The Nintendo Wii is one of the most popular and successful consoles of all time, single-handedly responsible for bringing gaming back into mainstream culture and reminding America why we started to love video games in the first place.
It also totally sucks.
Yes, I own one. Yes, my girlfriend plays it regularly. I enjoy the system but there are some things about it that I just can’t stand, like so-called “motion controls,” craptastic graphics, and a constant deluge of shovelware titles that are better suited for skeet shooting than consumption by any self-respecting gamer.
Let’s talk about the vaunted “motion controls” for a second, shall we? When the Wii first debuted, everyone was in awe of the ability to swing a controller and have their on-screen avatar do the same. People decided that it was just like actual tennis, or baseball, or bowling, marveling at the geniuses at Nintendo that had delivered this new revelation from on high like Moses carrying his tablets.
Spend any time with Wii Sports, however, and you begin to notice that the revolutionary controls of the Nintendo Wii are not terribly different from those of any other system, aside from requiring you to flail about like an idiot. The controller only really detects motion in two directions, vertical and horizontal, and the IR pointing technology is no more revolutionary than my dad’s TV remote control from 1985.
Most of the time, the controller only detects that you are flailing, not how hard or in which direction. This type of on/off input has been around for years, and is commonly called a “button.” For many of the Wii’s “motion-controlled” games, a pair of buttons, one for horizontal and one for vertical, added to the Wii Remote would render the motion technology obsolete.
One other thing about motion controls. If I wanted to get up and move around, I’d go outside and exercisee, not stand in my living room swinging my controller so hard it breaks free and smashes my TV. Gamers and exercise are diametrically opposed in most respects.
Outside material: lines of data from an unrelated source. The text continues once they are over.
One subsystem of model_modified (SysBioChalmers/EnzymeConstrained_humanModels), a genome-scale metabolic model of Homo sapiens: 60 reactions and 20 genes.

reaction | equation | compartment | EC | gene rule | PMID
HMR_3925 | dihydrobiopterin + H+ + NADH <=> NAD+ + tetrahydrobiopterin | cytosol | 1.5.1.34 | QDPR | 7317032
HMR_4654 | folate + NADH <=> dihydrofolate + NAD+ | cytosol | 1.5.1.3 | DHFR2 or DHFR | 15153070, 1631094, 6882460
HMR_4332 | dihydrofolate + H+ + NADH <=> NAD+ + THF | cytosol | 1.5.1.3 | DHFR2 or DHFR | 15153070, 1631094, 6882460
HMR_4333 | dihydrofolate + H+ + NADPH <=> NADP+ + THF | cytosol | 1.5.1.3 | DHFR2 or DHFR | 15153070, 16171773, 1631094, 6882460, 962851
HMR_4338 | ATP + formate + THF => 10-formyl-THF + ADP + Pi | cytosol | 3.5.4.9, 6.3.4.3 | MTHFD1 | 12024029, 16171773, 3053686
HMR_4503 | 10-formyl-THF + H+ <=> 5,10-methenyl-THF + H2O | cytosol | 3.5.4.9 | MTHFD1 | 12937168, 16171773, 3053686
HMR_4442 | 5,10-methenyl-THF + NADPH <=> 5,10-methylene-THF + NADP+ | cytosol | 1.5.1.5 | MTHFD1 | 12937168, 14597174, 15033905, 16171773, 23838, 3053686, 8218174
HMR_4446 | 5,10-methylene-THF + 2 H+ + NADPH => 5-methyl-THF + NADP+ | cytosol | 1.5.1.20 | MTHFR | 7920641
HMR_4448 | 5,10-methylene-THF + 2 H+ + NADH => 5-methyl-THF + NAD+ | cytosol | 1.5.1.20 | MTHFR | 1119805, 2383427
HMR_8144 | 5,10-methenyl-THF + NADH <=> 5,10-methylene-THF + NAD+ | cytosol | 1.5.1.5 | MTHFD1 | -
HMR_7908 | 10-formyl-THF + 4 ATP + 4 glutamate => 10-formyl-THF-glu(5) + 4 ADP + 4 H+ + 4 Pi | cytosol | 6.3.2.17 | FPGS | -
HMR_7910 | 10-formyl-THF-glu(5) + ATP + glutamate => 10-formyl-THF-glu(6) + ADP + H+ + Pi | cytosol | 6.3.2.17 | FPGS | -
HMR_7912 | 10-formyl-THF-glu(6) + ATP + glutamate => 10-formyl-THF-glu(7) + ADP + H+ + Pi | cytosol | 6.3.2.17 | FPGS | -
HMR_8108 | 4 ATP + 4 glutamate + THF => 4 ADP + 4 H+ + pentaglutamyl-folate(THF) + 4 Pi | cytosol | 6.3.2.17 | FPGS | -
HMR_8109 | ATP + glutamate + pentaglutamyl-folate(THF) => ADP + H+ + hexaglutamyl-folate(THF) + Pi | cytosol | 6.3.2.17 | FPGS | -
HMR_8110 | ATP + glutamate + hexaglutamyl-folate(THF) => ADP + H+ + heptaglutamyl-folate(THF) + Pi | cytosol | 6.3.2.17 | FPGS | -
HMR_4655 | folate + NADPH <=> dihydrofolate + NADP+ | cytosol | 1.5.1.3 | DHFR2 or DHFR | 15153070, 16171773, 1631094, 4396284, 6882460, 962851
HMR_8105 | 4 ATP + dihydrofolate + 4 glutamate => 4 ADP + 4 H+ + pentaglutamyl-folate(DHF) + 4 Pi | cytosol | 6.3.2.17 | FPGS | -
HMR_8106 | ATP + glutamate + pentaglutamyl-folate(DHF) => ADP + H+ + hexaglutamyl-folate(DHF) + Pi | cytosol | 6.3.2.17 | FPGS | -
HMR_8107 | ATP + glutamate + hexaglutamyl-folate(DHF) => ADP + H+ + heptaglutamyl-folate(DHF) + Pi | cytosol | 6.3.2.17 | FPGS | -
HMR_4656 | folate + NADPH => dihydrofolate + NADP+ | mitochondria | 1.5.1.3 | DHFR2 or DHFR | 15153070, 16171773, 1631094, 4396284, 6882460, 962851
HMR_4335 | dihydrofolate + H+ + NADPH <=> NADP+ + THF | mitochondria | 1.5.1.3 | DHFR2 or DHFR | 15153070, 16171773, 1631094, 6882460, 962851
HMR_4340 | ATP + formate + THF => 10-formyl-THF + ADP + Pi | mitochondria | 3.5.4.9, 6.3.4.3 | MTHFD2 or MTHFD1L or MTHFD2L | 12024029, 16171773, 3053686
HMR_4505 | 10-formyl-THF + H+ <=> 5,10-methenyl-THF + H2O | mitochondria | 3.5.4.9 | MTHFD2 or MTHFD1L or MTHFD2L | 12937168, 16171773, 3053686
HMR_4440 | 5,10-methenyl-THF + NADH <=> 5,10-methylene-THF + NAD+ | mitochondria | 1.5.1.15 | MTHFD2 or PRPF31 or MTHFD2L | 12024029, 1392622, 16171773, 3258307, 8218174
HMR_4444 | 5,10-methenyl-THF + NADPH <=> 5,10-methylene-THF + NADP+ | mitochondria | 1.5.1.5 | MTHFD2 or MTHFD1 or MTHFD1L | 12937168, 14597174, 15033905, 16171773, 23838, 3053686, 8218174
HMR_4665 | 5,10-methenyl-THF + H2O => 5-formyl-THF + H+ | mitochondria | 2.1.2.10 | DLD and GCSH and AMT and GLDC | 7916605
HMR_4666 | 5-formyl-THF + ATP => 5,10-methenyl-THF + ADP + Pi | mitochondria | 6.3.3.2 | MTHFS | 12207015, 12764149, 8522195
HMR_7909 | 10-formyl-THF + 4 ATP + 4 glutamate => 10-formyl-THF-glu(5) + 4 ADP + 4 H+ + 4 Pi | mitochondria | 6.3.2.17 | FPGS | -
HMR_7911 | 10-formyl-THF-glu(5) + ATP + glutamate => 10-formyl-THF-glu(6) + ADP + H+ + Pi | mitochondria | 6.3.2.17 | FPGS | -
HMR_7913 | 10-formyl-THF-glu(6) + ATP + glutamate => 10-formyl-THF-glu(7) + ADP + H+ + Pi | mitochondria | 6.3.2.17 | FPGS | -
HMR_8115 | 4 ATP + 4 glutamate + THF => 4 ADP + 4 H+ + pentaglutamyl-folate(THF) + 4 Pi | mitochondria | 6.3.2.17 | FPGS | -
HMR_8116 | ATP + glutamate + pentaglutamyl-folate(THF) => ADP + H+ + hexaglutamyl-folate(THF) + Pi | mitochondria | 6.3.2.17 | FPGS | -
HMR_8117 | ATP + glutamate + hexaglutamyl-folate(THF) => ADP + H+ + heptaglutamyl-folate(THF) + Pi | mitochondria | 6.3.2.17 | FPGS | -
HMR_8112 | 4 ATP + dihydrofolate + 4 glutamate => 4 ADP + 4 H+ + pentaglutamyl-folate(DHF) + 4 Pi | mitochondria | 6.3.2.17 | FPGS | -
HMR_8113 | ATP + glutamate + pentaglutamyl-folate(DHF) => ADP + H+ + hexaglutamyl-folate(DHF) + Pi | mitochondria | 6.3.2.17 | FPGS | -
HMR_8114 | ATP + glutamate + hexaglutamyl-folate(DHF) => ADP + H+ + heptaglutamyl-folate(DHF) + Pi | mitochondria | 6.3.2.17 | FPGS | -
HMR_7145 | GTP + H2O => cPMP + PPi | cytosol | 4.1.99.18 | MOCS1 | -
HMR_7146 | cPMP + 2 PAPS => molybdopterin + 2 PAP | cytosol | - | MOCS2 | -
HMR_7147 | ATP + H+ + molybdopterin => adenylated molybdopterin + PPi | cytosol | 2.7.7.75 | GPHN | -
HMR_7922 | 10-formyl-THF-glu(7) + H2O => 10-formyl-THF-glu(6) + glutamate | extracellular | 3.4.19.9 | GGH | -
HMR_7921 | 10-formyl-THF-glu(6) + H2O => 10-formyl-THF-glu(5) + glutamate | extracellular | 3.4.19.9 | GGH | -
HMR_7920 | 10-formyl-THF-glu(5) + 4 H2O => 10-formyl-THF + 4 glutamate | extracellular | 3.4.19.9 | GGH | -
HMR_7925 | 10-formyl-THF-glu(7) + H2O => 10-formyl-THF-glu(6) + glutamate | lysosome | 3.4.19.9 | GGH | -
HMR_7919 | 10-formyl-THF-glu(6) + H2O => 10-formyl-THF-glu(5) + glutamate | lysosome | 3.4.19.9 | GGH | -
HMR_7916 | 10-formyl-THF-glu(5) + 4 H2O => 10-formyl-THF + 4 glutamate | lysosome | 3.4.19.9 | GGH | -
HMR_8139 | H2O + heptaglutamyl-folate(DHF) => glutamate + hexaglutamyl-folate(DHF) | extracellular | 3.4.19.9 | GGH | -
HMR_8135 | H2O + hexaglutamyl-folate(DHF) => glutamate + pentaglutamyl-folate(DHF) | extracellular | 3.4.19.9 | GGH | -
HMR_8129 | 4 H2O + pentaglutamyl-folate(DHF) => dihydrofolate + 4 glutamate | extracellular | 3.4.19.9 | GGH | -
HMR_8140 | H2O + heptaglutamyl-folate(DHF) => glutamate + hexaglutamyl-folate(DHF) | lysosome | 3.4.19.9 | GGH | -
HMR_8136 | H2O + hexaglutamyl-folate(DHF) => glutamate + pentaglutamyl-folate(DHF) | lysosome | 3.4.19.9 | GGH | -
HMR_8130 | 4 H2O + pentaglutamyl-folate(DHF) => dihydrofolate + 4 glutamate | lysosome | 3.4.19.9 | GGH | -
HMR_8141 | H2O + heptaglutamyl-folate(THF) => glutamate + hexaglutamyl-folate(THF) | extracellular | 3.4.19.9 | GGH | -
HMR_8137 | H2O + hexaglutamyl-folate(THF) => glutamate + pentaglutamyl-folate(THF) | extracellular | 3.4.19.9 | GGH | -
HMR_8132 | 4 H2O + pentaglutamyl-folate(THF) => 4 glutamate + THF | extracellular | 3.4.19.9 | GGH | -
HMR_8142 | H2O + heptaglutamyl-folate(THF) => glutamate + hexaglutamyl-folate(THF) | lysosome | 3.4.19.9 | GGH | -
HMR_8138 | H2O + hexaglutamyl-folate(THF) => glutamate + pentaglutamyl-folate(THF) | lysosome | 3.4.19.9 | GGH | -
HMR_8133 | 4 H2O + pentaglutamyl-folate(THF) => 4 glutamate + THF | lysosome | 3.4.19.9 | GGH | -
HMR_8143 | 5-formyl-THF + ATP => 5,10-methenyl-THF + ADP + Pi | cytosol | 6.3.3.2 | MTHFS | -
HMR_8758 | formate + NAD+ => CO2 + NADH | cytosol | 1.5.1.6 | ALDH1L1 | -

Genes: QDPR, DHFR2, DHFR, MTHFD1, MTHFD2, MTHFD1L, MTHFD2L, PRPF31, MTHFR, DLD, GCSH, AMT, GLDC, MTHFS, MOCS1, MOCS2, GPHN, FPGS, GGH, ALDH1L1

Subsystem: Folate metabolism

The Gamecube, Xbox, and Playstation 2 represented a substantial leap in graphical prowess over the previous generation of gaming hardware. For the first time, systems had the power to eliminate jagged edges, create massive levels without the use of fog or other obscuring tricks, and throw large numbers of independent enemies at players. The technology was amazing, but that was 2001.
In 2006, Nintendo dropped their next-generation system, a motion-controlled behemoth with graphical technology just ever-so slightly better than the Gamecube. While the Xbox 360 and Playstation 3 moved forward into near photorealism with games like Modern Warfare 2, developers on the Wii are forced to take shortcuts to make games playable on the system like removing all the color from Madworld.
When your opponents line up in a Corvette and a Ferrari, it’s generally not a good idea to roll up in a sputtering Ford Pinto.
An inevitable side effect of the Wii’s popularity is the huge number of companies looking to cash in on its success. We have previously discussed the large number of completely useless Wii accessories, including some that render the controller they’re supposed to attach to inoperable. This is what happens when people who don’t actually use a product begin to design accessories for it.
The deluge of shovelware game titles for the Wii is no different. These are the games you see at the checkout counter next to the candy bars and bubble gum, or situated in a display in a store that has no business selling video games, like Bed, Bath and Beyond.
These games are not for people who know anything about games. They’re not designed to be compelling interactive experiences. Their main purpose is to attract unsuspecting “casual” gamers and gift buyers with their shiny packaging and and lure them into purchasing what turns out to be a barely-playable mess. No self-respecting gamer would even touch one of these games. Most Wii owners cannot tell the difference, which is why these turds keep getting produced.
If you’re thinking about a game purchase, check out the reviews first. If you can’t find any reviews, congratulations, you’ve just discovered a piece of shovelware.
Anyone who knows anything about the Wii, having made it this far, probably saw the title of this section and said to themselves: “what online play?”
My point exactly.
Sure, it’s possible to get online with your Wii, but doing so is only slightly more complicated than playing Sudoku blindfolded. First, you need to connect your Wii to the internet, a daunting task in itself for anyone with less-than-average tech savvy.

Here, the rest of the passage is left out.